* _Brief_
When the word "Hydroxyhexadecanoyl" shows up in a line of the data below, copy that whole line.

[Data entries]

☆ ☆ ☆

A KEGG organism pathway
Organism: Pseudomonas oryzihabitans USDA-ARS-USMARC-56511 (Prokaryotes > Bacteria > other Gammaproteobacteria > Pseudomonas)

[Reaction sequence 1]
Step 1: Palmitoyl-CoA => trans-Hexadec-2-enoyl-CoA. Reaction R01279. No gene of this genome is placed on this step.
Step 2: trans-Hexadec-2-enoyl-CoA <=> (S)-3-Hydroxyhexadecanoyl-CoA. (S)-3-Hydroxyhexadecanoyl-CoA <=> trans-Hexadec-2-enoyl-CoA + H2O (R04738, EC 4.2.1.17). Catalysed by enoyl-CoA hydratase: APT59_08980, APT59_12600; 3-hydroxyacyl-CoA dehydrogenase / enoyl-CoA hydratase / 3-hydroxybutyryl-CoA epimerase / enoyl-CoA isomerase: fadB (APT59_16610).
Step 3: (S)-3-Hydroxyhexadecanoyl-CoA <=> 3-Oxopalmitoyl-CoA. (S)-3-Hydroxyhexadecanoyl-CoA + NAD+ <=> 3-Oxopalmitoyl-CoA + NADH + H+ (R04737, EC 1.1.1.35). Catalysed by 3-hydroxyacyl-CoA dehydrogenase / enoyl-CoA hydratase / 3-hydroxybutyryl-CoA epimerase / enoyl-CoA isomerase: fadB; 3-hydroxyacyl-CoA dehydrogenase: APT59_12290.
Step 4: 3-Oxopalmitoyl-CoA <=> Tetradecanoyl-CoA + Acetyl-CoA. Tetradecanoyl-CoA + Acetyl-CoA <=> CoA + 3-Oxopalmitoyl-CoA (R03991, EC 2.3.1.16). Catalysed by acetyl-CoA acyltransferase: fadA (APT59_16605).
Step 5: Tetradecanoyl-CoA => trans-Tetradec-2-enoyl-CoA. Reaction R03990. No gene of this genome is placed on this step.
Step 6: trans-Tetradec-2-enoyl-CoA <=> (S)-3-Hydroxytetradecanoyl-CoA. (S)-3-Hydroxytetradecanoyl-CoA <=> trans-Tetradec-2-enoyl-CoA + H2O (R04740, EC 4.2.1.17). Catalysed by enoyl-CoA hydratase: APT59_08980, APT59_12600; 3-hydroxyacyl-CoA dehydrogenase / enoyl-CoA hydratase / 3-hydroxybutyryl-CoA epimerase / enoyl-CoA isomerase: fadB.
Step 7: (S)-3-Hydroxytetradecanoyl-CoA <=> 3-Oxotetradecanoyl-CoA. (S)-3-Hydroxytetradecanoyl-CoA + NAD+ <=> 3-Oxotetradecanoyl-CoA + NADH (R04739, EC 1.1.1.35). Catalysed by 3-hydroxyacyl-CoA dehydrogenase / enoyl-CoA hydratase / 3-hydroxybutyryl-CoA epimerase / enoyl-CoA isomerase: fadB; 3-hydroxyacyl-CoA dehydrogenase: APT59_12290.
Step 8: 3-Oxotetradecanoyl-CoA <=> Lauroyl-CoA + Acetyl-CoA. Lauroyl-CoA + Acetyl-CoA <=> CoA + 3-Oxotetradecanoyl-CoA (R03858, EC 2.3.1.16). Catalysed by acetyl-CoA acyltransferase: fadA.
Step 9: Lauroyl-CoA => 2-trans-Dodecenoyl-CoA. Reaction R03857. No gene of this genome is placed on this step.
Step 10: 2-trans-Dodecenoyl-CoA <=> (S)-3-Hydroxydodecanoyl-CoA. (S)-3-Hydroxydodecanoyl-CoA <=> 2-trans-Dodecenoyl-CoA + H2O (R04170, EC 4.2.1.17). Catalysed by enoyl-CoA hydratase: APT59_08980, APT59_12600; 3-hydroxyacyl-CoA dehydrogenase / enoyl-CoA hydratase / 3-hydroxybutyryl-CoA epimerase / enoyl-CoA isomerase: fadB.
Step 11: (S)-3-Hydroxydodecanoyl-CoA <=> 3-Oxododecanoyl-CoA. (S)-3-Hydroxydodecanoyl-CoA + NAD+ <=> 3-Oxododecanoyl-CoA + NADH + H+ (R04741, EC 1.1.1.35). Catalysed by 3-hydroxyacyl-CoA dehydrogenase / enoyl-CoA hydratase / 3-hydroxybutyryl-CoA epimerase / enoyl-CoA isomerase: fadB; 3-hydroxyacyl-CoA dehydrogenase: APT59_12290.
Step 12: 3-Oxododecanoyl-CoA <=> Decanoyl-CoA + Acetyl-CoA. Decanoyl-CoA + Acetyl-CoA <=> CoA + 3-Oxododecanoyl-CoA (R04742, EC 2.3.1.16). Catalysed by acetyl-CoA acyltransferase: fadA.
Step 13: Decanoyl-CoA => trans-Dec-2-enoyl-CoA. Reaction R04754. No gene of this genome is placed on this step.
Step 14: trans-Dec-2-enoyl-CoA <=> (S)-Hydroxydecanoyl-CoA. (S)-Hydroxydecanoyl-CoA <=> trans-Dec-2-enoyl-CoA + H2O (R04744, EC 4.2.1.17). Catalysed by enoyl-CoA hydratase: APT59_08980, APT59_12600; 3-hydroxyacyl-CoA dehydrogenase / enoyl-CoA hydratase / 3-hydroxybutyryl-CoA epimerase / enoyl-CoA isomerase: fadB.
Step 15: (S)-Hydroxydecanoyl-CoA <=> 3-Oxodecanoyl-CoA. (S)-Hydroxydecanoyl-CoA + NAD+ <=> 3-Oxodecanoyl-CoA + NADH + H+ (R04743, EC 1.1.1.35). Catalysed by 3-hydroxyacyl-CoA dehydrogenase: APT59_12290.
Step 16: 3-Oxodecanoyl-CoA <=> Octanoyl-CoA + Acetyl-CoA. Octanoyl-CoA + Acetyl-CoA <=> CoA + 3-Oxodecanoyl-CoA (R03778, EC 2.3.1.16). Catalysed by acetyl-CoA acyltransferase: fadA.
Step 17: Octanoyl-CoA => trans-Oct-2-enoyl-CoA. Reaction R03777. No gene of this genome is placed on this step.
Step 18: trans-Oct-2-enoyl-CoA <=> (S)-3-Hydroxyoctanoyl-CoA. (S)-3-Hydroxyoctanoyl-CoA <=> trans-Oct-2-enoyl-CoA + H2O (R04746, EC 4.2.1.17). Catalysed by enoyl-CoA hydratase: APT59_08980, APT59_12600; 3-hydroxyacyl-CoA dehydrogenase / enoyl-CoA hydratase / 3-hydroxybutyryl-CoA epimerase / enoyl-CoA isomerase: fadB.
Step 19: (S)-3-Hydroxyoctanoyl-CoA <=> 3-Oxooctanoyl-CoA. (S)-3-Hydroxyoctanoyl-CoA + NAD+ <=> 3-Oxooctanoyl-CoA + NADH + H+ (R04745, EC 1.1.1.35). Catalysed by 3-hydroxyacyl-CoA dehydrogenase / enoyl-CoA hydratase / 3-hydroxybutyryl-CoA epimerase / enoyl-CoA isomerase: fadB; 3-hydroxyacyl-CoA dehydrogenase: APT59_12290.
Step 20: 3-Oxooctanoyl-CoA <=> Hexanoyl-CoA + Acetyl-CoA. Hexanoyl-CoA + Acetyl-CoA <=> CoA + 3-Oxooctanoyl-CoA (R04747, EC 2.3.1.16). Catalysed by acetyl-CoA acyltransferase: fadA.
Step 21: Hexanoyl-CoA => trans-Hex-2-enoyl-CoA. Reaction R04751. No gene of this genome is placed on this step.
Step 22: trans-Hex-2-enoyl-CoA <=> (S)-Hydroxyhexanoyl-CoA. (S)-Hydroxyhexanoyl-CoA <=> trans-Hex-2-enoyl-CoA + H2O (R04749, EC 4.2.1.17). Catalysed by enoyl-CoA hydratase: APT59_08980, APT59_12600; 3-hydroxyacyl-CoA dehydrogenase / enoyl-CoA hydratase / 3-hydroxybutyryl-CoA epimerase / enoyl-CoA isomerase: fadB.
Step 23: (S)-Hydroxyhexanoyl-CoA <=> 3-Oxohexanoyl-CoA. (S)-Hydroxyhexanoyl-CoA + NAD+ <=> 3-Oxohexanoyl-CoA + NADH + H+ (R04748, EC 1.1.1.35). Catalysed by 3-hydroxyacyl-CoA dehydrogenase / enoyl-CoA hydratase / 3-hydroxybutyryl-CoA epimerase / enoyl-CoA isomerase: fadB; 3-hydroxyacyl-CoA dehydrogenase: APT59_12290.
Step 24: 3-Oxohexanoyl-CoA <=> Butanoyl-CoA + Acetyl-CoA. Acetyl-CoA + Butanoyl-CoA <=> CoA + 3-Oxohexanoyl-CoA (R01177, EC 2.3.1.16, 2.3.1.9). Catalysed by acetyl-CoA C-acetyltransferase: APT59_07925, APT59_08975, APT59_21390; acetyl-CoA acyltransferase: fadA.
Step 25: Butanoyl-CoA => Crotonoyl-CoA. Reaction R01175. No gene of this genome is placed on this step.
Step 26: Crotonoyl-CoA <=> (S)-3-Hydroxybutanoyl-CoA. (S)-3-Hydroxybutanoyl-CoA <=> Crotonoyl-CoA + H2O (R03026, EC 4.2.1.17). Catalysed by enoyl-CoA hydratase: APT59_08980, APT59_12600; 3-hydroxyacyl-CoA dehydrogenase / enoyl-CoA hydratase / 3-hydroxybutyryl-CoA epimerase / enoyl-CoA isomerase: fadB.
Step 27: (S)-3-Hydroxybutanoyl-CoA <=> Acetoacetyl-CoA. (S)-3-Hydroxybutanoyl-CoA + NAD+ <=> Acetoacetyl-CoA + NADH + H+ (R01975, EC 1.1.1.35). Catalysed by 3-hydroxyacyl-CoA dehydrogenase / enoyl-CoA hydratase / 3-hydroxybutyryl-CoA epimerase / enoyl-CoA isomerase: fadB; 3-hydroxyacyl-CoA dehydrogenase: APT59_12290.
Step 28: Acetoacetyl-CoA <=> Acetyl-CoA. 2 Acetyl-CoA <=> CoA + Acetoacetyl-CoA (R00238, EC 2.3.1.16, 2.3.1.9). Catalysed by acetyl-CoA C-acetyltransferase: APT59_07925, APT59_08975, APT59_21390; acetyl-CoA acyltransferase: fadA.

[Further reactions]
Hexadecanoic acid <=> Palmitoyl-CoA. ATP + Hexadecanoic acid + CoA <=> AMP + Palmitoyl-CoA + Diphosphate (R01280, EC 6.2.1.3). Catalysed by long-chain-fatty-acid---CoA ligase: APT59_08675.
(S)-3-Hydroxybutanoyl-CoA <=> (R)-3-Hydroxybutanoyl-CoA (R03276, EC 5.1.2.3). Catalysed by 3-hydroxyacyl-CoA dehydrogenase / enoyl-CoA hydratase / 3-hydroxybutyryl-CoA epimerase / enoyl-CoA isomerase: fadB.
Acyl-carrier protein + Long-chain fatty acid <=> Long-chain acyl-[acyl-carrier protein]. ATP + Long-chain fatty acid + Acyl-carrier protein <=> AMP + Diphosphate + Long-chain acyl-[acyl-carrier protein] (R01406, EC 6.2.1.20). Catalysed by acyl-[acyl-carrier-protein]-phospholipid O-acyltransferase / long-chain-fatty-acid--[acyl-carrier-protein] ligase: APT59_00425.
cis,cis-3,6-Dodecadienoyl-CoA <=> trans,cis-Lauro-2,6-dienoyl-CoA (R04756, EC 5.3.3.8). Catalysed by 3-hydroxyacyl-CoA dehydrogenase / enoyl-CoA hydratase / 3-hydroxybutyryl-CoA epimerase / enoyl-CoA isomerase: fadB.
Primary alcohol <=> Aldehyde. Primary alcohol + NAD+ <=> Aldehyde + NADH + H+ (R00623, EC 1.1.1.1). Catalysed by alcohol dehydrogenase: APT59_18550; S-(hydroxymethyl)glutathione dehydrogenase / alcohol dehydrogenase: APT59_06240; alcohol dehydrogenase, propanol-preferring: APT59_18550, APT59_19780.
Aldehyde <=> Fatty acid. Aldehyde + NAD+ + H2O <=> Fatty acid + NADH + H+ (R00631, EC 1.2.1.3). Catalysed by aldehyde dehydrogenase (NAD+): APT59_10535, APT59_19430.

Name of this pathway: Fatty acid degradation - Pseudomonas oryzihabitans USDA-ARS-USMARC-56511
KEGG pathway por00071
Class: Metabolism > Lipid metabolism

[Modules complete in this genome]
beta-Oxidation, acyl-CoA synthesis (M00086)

☆ ☆ ☆

* _Result below_
Step 2: trans-Hexadec-2-enoyl-CoA <=> (S)-3-Hydroxyhexadecanoyl-CoA. (S)-3-Hydroxyhexadecanoyl-CoA <=> trans-Hexadec-2-enoyl-CoA + H2O (R04738, EC 4.2.1.17). Catalysed by enoyl-CoA hydratase: APT59_08980, APT59_12600; 3-hydroxyacyl-CoA dehydrogenase / enoyl-CoA hydratase / 3-hydroxybutyryl-CoA epimerase / enoyl-CoA isomerase: fadB (APT59_16610).
Step 3: (S)-3-Hydroxyhexadecanoyl-CoA <=> 3-Oxopalmitoyl-CoA. (S)-3-Hydroxyhexadecanoyl-CoA + NAD+ <=> 3-Oxopalmitoyl-CoA + NADH + H+ (R04737, EC 1.1.1.35). Catalysed by 3-hydroxyacyl-CoA dehydrogenase / enoyl-CoA hydratase / 3-hydroxybutyryl-CoA epimerase / enoyl-CoA isomerase: fadB; 3-hydroxyacyl-CoA dehydrogenase: APT59_12290.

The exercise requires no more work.